_YOUR OBJECTIVE_. Copy nothing but the lines below running from the line containing "Step 2 of 4: Glucose-6-phosphate" through the line containing "Sub-pathway: D-glyceraldehyde 3-phosphate from", both end lines included.

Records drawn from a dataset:
*** Block opens ***

Glycolysis in Streptococcus agalactiae serotype III (strain NEM316)

Class: Carbohydrate degradation

Sub-pathway: D-glyceraldehyde 3-phosphate and glycerone phosphate from D-glucose
Step 2 of 4: Glucose-6-phosphate isomerase, gene pgi (gbs0437), UniProt P64195, EC 5.3.1.9
  alpha-D-glucose 6-phosphate = beta-D-fructose 6-phosphate [RHEA:11816]
  Location: Cytoplasm
  Evidence for the pathway: by sequence model
Step 3 of 4: ATP-dependent 6-phosphofructokinase, gene pfkA (gbs0930), UniProt P65696, EC 2.7.1.11
  beta-D-fructose 6-phosphate + ATP = beta-D-fructose 1,6-bisphosphate + ADP + H(+) [RHEA:16109]
  Cofactors: Mg(2+)
  Regulation: Allosterically activated by ADP and other diphosphonucleosides, and allosterically inhibited by phosphoenolpyruvate.
  Location: Cytoplasm
  Evidence for the pathway: by sequence model

Sub-pathway: D-glyceraldehyde 3-phosphate from glycerone phosphate
Step 1 of 1: Triosephosphate isomerase, gene tpiA (gbs0783), UniProt Q8E644, EC 5.3.1.1
  D-glyceraldehyde 3-phosphate = dihydroxyacetone phosphate [RHEA:18585]
  Location: Cytoplasm
  Evidence for the pathway: by sequence model

Sub-pathway: pyruvate from D-glyceraldehyde 3-phosphate
Step 2 of 5: Phosphoglycerate kinase, gene pgk (gbs1809), UniProt Q8E3F0, EC 2.7.2.3
  (2R)-3-phosphoglycerate + ATP = (2R)-3-phospho-glyceroyl phosphate + ADP [RHEA:14801]
  Location: Cytoplasm
  Evidence for the pathway: by sequence model
Step 3 of 5: 2,3-bisphosphoglycerate-dependent phosphoglycerate mutase, gene gpmA (gbs0784), UniProt Q8E643, EC 5.4.2.11
  (2R)-2-phosphoglycerate = (2R)-3-phosphoglycerate [RHEA:15901]
  Function: Catalyzes the interconversion of 2-phosphoglycerate and 3-phosphoglycerate.
  Evidence for the pathway: by sequence model
Step 4 of 5: Enolase, gene eno (gbs0608), UniProt P64080, EC 4.2.1.11
  (2R)-2-phosphoglycerate = phosphoenolpyruvate + H2O [RHEA:10164]
  Cofactors: Mg(2+)
  Location: Cytoplasm. Secreted. Cell surface
  Evidence for the pathway: by sequence model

*** Block closes ***

_SOLUTION TO THIS EXERCISE_.
Step 2 of 4: Glucose-6-phosphate isomerase, gene pgi (gbs0437), UniProt P64195, EC 5.3.1.9
  alpha-D-glucose 6-phosphate = beta-D-fructose 6-phosphate [RHEA:11816]
  Location: Cytoplasm
  Evidence for the pathway: by sequence model
Step 3 of 4: ATP-dependent 6-phosphofructokinase, gene pfkA (gbs0930), UniProt P65696, EC 2.7.1.11
  beta-D-fructose 6-phosphate + ATP = beta-D-fructose 1,6-bisphosphate + ADP + H(+) [RHEA:16109]
  Cofactors: Mg(2+)
  Regulation: Allosterically activated by ADP and other diphosphonucleosides, and allosterically inhibited by phosphoenolpyruvate.
  Location: Cytoplasm
  Evidence for the pathway: by sequence model

Sub-pathway: D-glyceraldehyde 3-phosphate from glycerone phosphate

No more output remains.